» **TASK DIRECTIONS**
If a line comes after the one containing "Tissue: Stem Cell", leave it out; copy every line before it, and that line too, exactly as written, starting from the first line of the entries.

» **MATERIAL FOR THIS EXERCISE**
StemCell_Majeti09_3024genes
Homo sapiens, GeneSigDB

Dataset (ST3). 3 005 differentially expressed genes with 1 451 genes being up-regulated and 1 554 genes being down-regulated in LSC when compared with normal HSC

Tissue: Stem Cell
Study organism: Human
Platform: affy_U133Plus2
Source paper: PMID 19218430, TableS31

Genes (2948):
5S_RRNA, ABAT, ABCA5, ABCB1, ABCG1, ABHD13, ABHD17B, ABHD2, ABHD3, ABHD6, ABI1, ABI2, ABI3BP, ABLIM1, ABR, ABRAXAS1, ABRAXAS2, ABTB1, ABTB3, AC003102.1, AC004381.6, AC004692.5, AC004696.1, AC005035.1, AC005301.5,
AC006504.1, AC007000.1, AC007365.3, AC009299.3, AC010859.1, AC011043.1, AC011357.1, AC012100.1, AC012379.1, AC016525.1, AC017002.2, AC018809.6, AC020928.2, AC022415.1, AC024270.1, AC040173.1, AC051642.1, AC058791.2, AC068353.1, AC069214.1, AC069281.1, AC073610.5, AC090579.1, AC096579.7, AC097724.3,
AC105345.1, AC112641.1, AC114772.1, AC124303.3, AC127496.1, ACAA1, ACAA2, ACACA, ACACB, ACAP3, ACBD6, ACLY, ACOX2, ACOX3, ACP1, ACP5, ACSL3, ACSM3, ACTA2, ACTN4, ACTR3, ACY3, ADAM10, ADAM28, ADAP2,
ADCK2, ADD1, ADGRE2, ADGRE5, ADGRG5, ADGRG6, ADGRL1, ADORA2B, ADRA2A, ADRB2, ADSS1, ADSS2, AE000661.28, AEBP2, AFDN, AFF1, AFG2B, AGAP5, AGER, AGO3, AGO4, AGPS, AHCYL1, AHNAK, AIG1,
AJUBA, AK1, AK3, AK5, AKAP1, AKAP13, AKAP17A, AKAP19, AKAP7, AKAP8L, AKIP1, AKIRIN2, AKR1C2, AKR1C3, AKR7A3, AKT3, AL121916.1, AL136219.1, AL355922.1, AL592183.1, AL592284.1, AL603926.1, AL928654.7, AL928742.12, ALAS1,
ALDH1A1, ALDH2, ALDH5A1, ALDH6A1, ALDH7A1, ALOX5, ALOX5AP, ALS2, AMD1, AMFR, AMMECR1, AMN1, AMOTL1, AMT, ANAPC13, ANAPC16, ANGEL2, ANGPT1, ANKLE2, ANKRD12, ANKRD13D, ANKRD23, ANKRD28, ANKRD37, ANKRD39,
ANKRD44, ANLN, ANO6, ANP32A, ANP32B, ANXA11, ANXA2, ANXA2P2, ANXA5, AP001062.1, AP1G1, AP1G2, AP2A1, AP3M2, AP3S1, APAF1, APBA2, APBA3, APC2, APIP, APLN, APOBEC3G, APOBR, APOL2, APOL4,
APP, APPBP2, APPL2, ARAF, ARAP1, AREG, ARF1, ARF3, ARFGAP1, ARFGEF1, ARFGEF2, ARG2, ARHGAP18, ARHGAP21, ARHGAP26, ARHGAP27, ARHGAP32, ARHGAP5, ARHGAP6, ARHGEF1, ARHGEF10L, ARHGEF12, ARHGEF17, ARHGEF18, ARHGEF40,
ARHGEF7, ARID1A, ARID1B, ARID2, ARID4B, ARIH1, ARIH2, ARK2C, ARK2N, ARL1, ARL5A, ARL6IP1, ARL6IP4, ARL6IP5, ARL6IP6, ARL8B, ARL9, ARLN, ARMC7, ARMC8, ARMCX1, ARMCX2, ARMCX5, ARMH3, ARNT,
ARPC1A, ARPC1B, ARPC2, ARPC4-TTLL3, ARRDC1, ARRDC1-AS1, ARRDC4, ASB9, ASNS, ASPM, ASXL1, ATAD2, ATAD2B, ATAD3B, ATF3, ATF5, ATF7, ATG13, ATG2A, ATG5, ATG7, ATOX1, ATP11A, ATP13A2, ATP2A3,
ATP2C1, ATP5PF, ATP6AP1, ATP6V0E1, ATP6V1A, ATP6V1B2, ATP9A, ATP9B, ATPAF1, ATPAF2, ATXN1, ATXN2L, ATXN3, ATXN7L1, ATXN7L3B, AUNIP, AVL9, AXIN1, B2M, B3GALT4, B3GNT5, B3GNT8, B4GALT5, B4GALT6, BACH1-IT1,
BAD, BAG3, BAG5, BAHCC1, BASP1, BAZ1A, BAZ2B, BBIP1, BCAS2, BCKDHA, BCL2, BCL2L1, BCL2L13, BCL2L14, BCL3, BCL9L, BCLAF1, BCOR, BCORL1, BCRP2, BDP1, BECN1, BEND4, BEND7, BEX1,
BEX2, BEX3, BEX4, BEX5, BGLAP, BICD1, BICD2, BID, BIN1, BIRC3, BLNK, BLTP2, BLTP3A, BLTP3B, BLVRA, BMAL1, BMF, BMP1, BMP2K, BMPR2, BNIP1, BNIP3, BOLA1, BOLA2, BRD3OS,
BRF2, BRMS1, BRWD1, BSPRY, BST2, BTBD18, BTBD7, BTG2, BTN2A1, C10orf95, C11ORF48, C11orf71, C17orf58, C1GALT1C1, C1orf198, C1orf21, C1orf50, C1orf52, C1orf56, C2CD2L, C3AR1, C4orf46, C6orf120, C6orf163, C6orf62,
C6orf89, C8orf76, C9orf152, C9orf72, C9orf85, CABLES1, CACHD1, CACTIN, CACUL1, CACYBP, CALCOCO2, CALHM2, CALM1, CALML4, CALR, CAMLG, CAMTA1, CAND2, CANX, CAP1, CAPN15, CAPN7, CAPRIN1, CAPS, CAPZA1,
CAPZB, CARMIL2, CARNMT1, CARS1, CARS2, CASP1, CASP4, CASP8AP2, CASR, CAT, CAVIN1, CBFB, CBR1, CBR3, CBX1, CBX3, CC2D1B, CCDC102A, CCDC126, CCDC14, CCDC171, CCDC25, CCDC34, CCDC47, CCL25,
CCL28, CCNA1, CCNB1, CCNB1IP1, CCNC, CCND2, CCND3, CCNG2, CCNT1, CCNT2, CCR1, CCR7, CCRL2, CD109, CD164, CD180, CD1C, CD244, CD276, CD300A, CD33, CD3D, CD44, CD47, CD55,
CD59, CD63, CD69, CD86, CD93, CD96, CD99, CDC14B, CDC42, CDC42BPA, CDC42SE1, CDC50A, CDC5L, CDCA7L, CDH2, CDH4, CDK10, CDK11A, CDK12, CDK13, CDK16, CDK17, CDK19, CDK5RAP2, CDKAL1,
CDKN2AIP, CDR2, CDYL, CEACAM4, CELF2, CENPA, CENPBD1P, CENPF, CENPH, CEP104, CEP126, CEP128, CEP152, CEP162, CEP20, CEP350, CEP57L1, CEP68, CEP70, CEP85L, CEP95, CEPT1, CERS6, CERT1, CFAP119,
CFAP20, CFAP263, CFAP97, CFD, CFH, CFHR1, CFP, CGGBP1, CHD4, CHEK1, CHFR, CHIC2, CHMP2B, CHMP4C, CHMP5, CHRAC1, CHRDL1, CHST13, CHST15, CHST2, CIB1, CIBAR1, CIITA, CIP2A, CISD1,
CIZ1, CKAP2, CKLF-CMTM1, CLASP2, CLCC1, CLCN3, CLDN10, CLEC14A, CLEC16A, CLEC2D, CLEC4A, CLGN, CLK4, CLMB, CLMN, CLN8, CLTB, CLU, CMC4, CMTM3, CMTM7, CNKSR1, CNKSR3, CNNM2, CNOT8,
CNPY3, CNTLN, COA1, COBL, COBLL1, COG5, COL11A2, COL5A1, COMMD8, COP1, COPB1, COPG2, COPS2, COPS8, COQ3, COQ7, COQ9, COX17, COX19, COX5B, CPD, CPED1, CPM, CPNE3, CPNE8,
CPSF2, CPSF6, CPXM2, CRACD, CREB1, CREM, CRHBP, CRISPLD1, CRLF2, CRTAM, CRTC3, CRYBB2P1, CRYBG3, CRYGD, CSF1R, CSF2RA, CSF3R, CSGALNACT1, CSGALNACT2, CSNK1G1, CSNK2A1, CSRNP1, CSTF2T, CSTPP1, CTA-217C2.1,
CTA-384D8.32, CTB-79E8.3, CTB-89H12.4, CTBP2, CTC-228N24.3, CTC-358I24.1, CTC-378H22.1, CTC1, CTD-2006C1.2, CTD-2010I22.2, CTD-2108O9.2, CTD-2165H16.1, CTD-2514K5.2, CTD-3233P19.1, CTDSPL2, CTNNA1, CTNS, CTSA, CTSB, CTSC, CTSF, CTSH, CTSS, CTSZ, CUL4A,
CUL4B, CUL7, CX3CR1, CXCL2, CXCL3, CXCR4, CXorf38, CXorf65, CYB5B, CYBB, CYCS, CYLC1, CYLD, CYP4V2, CYRIA, CYRIB, CYTH4, CYTL1, CYYR1, DAB2, DACH1, DAXX, DAZAP2, DBI, DBNDD2,
DBNL, DCAF1, DCAF15, DCAF5, DCAF7, DCBLD2, DCLRE1B, DCLRE1C, DCN, DCP1A, DCPH1, DCTN5, DCUN1D2, DDAH1, DDHD1, DDR1, DDX19A, DDX28, DDX52, DDX60, DECR1, DEF8, DEK, DELE1, DENND11,
DENND3, DENND4A, DENND6B, DEPP1, DERL1, DERL3, DESI1, DGCR8, DGKD, DHCR24, DHRS3, DHRS7, DHTKD1, DHX29, DHX30, DIAPH1, DIMT1, DISC1, DLAT, DLC1, DLEU2, DLG3, DLGAP5, DLK1, DLL4,
DLST, DMAC2, DNAAF11, DNAAF4, DNAJB12, DNAJB6, DNAJB9, DNAJC1, DNAJC11, DNAJC16, DNAJC19, DNAJC2, DNAJC21, DNAJC6, DNAJC7, DNAJC9, DNASE1L1, DNMBP, DNPEP, DNPH1, DOCK1, DOCK10, DOCK4, DOCK6, DOCK8,
DOCK9, DOK2, DOK3, DOLK, DPAGT1, DPEP2, DPH1, DPH5, DPP3, DPP9, DPPA4, DPY19L2P2, DPYSL2, DR1, DRAM2, DRAP1, DRC8, DRG2, DSG2, DST, DTD1, DTNA, DTX3, DUS2, DUSP10,
DUSP14, DUSP2, DUSP6, DUT, DVL3, DYNC1I1, DYNC1LI2, DYNLT3, DYRK2, E2F7, EBF3, ECD, ECHDC1, ECM1, ECRG4, EDEM1, EEF1A1, EEF1B2P3, EEF1D, EEIG2, EFCAB14, EFHC1, EFHC2, EFHD2, EFNB2,
EFR3A, EGLN1, EGR3, EHBP1, EHD1, EHD2, EIF1AX, EIF2B5, EIF2D, EIF3A, EIF3L, EIF5, EIF5AL1, EIF5B, ELF1, ELF2, ELF3, ELOVL1, ELOVL5, ELOVL6, ELOVL7, EMC1, EMCN, EML6, EMP1,
ENDOV, ENO2, ENPP4, ENPP5, ENTPD4, ENTPD6, ENTREP3, EPB41L2, EPB41L3, EPB41L4A, EPB41L4A-AS1, EPDR1, EPG5, EPHB2, EPHB3, EPOR, EPS15, EPS15L1, EPS8L1, ERC1, EREG, ERG, ERP27, ERP44, ESD,
ESRRA, ESS2, ESYT2, ETNK1, ETS2, EXOC4, EXOC7, EXOSC10, EXOSC4, EZR, F11R, F2R, F2RL1, F8A3, FAAP20, FAHD2A, FAM107B, FAM114A2, FAM117A, FAM120B, FAM124B, FAM131A, FAM131B, FAM161A, FAM168B,
FAM171A1, FAM171B, FAM174A, FAM174B, FAM221A, FAM234B, FAM241A, FAM3A, FAM3C, FAM53B, FAM76B, FAM78A, FAM81B, FAM8A1, FANCD2, FANCF, FANCM, FARSA, FASTKD1, FAT4, FBL, FBLN7, FBN1, FBP1, FBRSL1,
FBXL17, FBXL20, FBXO11, FBXO38, FBXO41, FBXW2, FBXW7, FCER1A, FCER1G, FCGR1A, FCHSD1, FDFT1, FER, FERMT1, FERMT3, FGD3, FGD5, FGR, FHL1, FHL2, FKBP15, FKBP9P1, FLAD1, FLNA, FLNB,
FLVCR1, FLYWCH1, FMNL1, FMNL2, FMO5, FMR1, FNBP1, FNDC3B, FNIP1, FNIP2, FNTA, FOSB, FOSL2, FOXA3, FOXO1, FOXO3, FRA10AC1, FRAT1, FREM1, FRMD6, FRS3, FSCN1, FSD1L, FSTL1, FSTL3,
FTH1P5, FTO, FUBP1, FUT4, FXR2, FYB1, FYN, FYRD1, FYTTD1, FZD1, FZD2, FZD6, G2E3, GABPB1, GADD45GIP1, GAK, GALK2, GALM, GALNT1, GALNT10, GANAB, GANC, GARS1-DT, GART, GAS2L1,
GAS2L3, GAS5, GAS7, GATA2, GATA3, GATAD2A, GATM, GBA2, GBF1, GBP1, GBP2, GCNT2, GCSH, GDPD5, GEMIN2, GFI1, GFOD2, GFPT1, GGA2, GGT1, GGTA1P, GH1, GHITM, GHRL, GID4,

» **RESULT**
StemCell_Majeti09_3024genes
Homo sapiens, GeneSigDB

Dataset (ST3). 3 005 differentially expressed genes with 1 451 genes being up-regulated and 1 554 genes being down-regulated in LSC when compared with normal HSC

Tissue: Stem Cell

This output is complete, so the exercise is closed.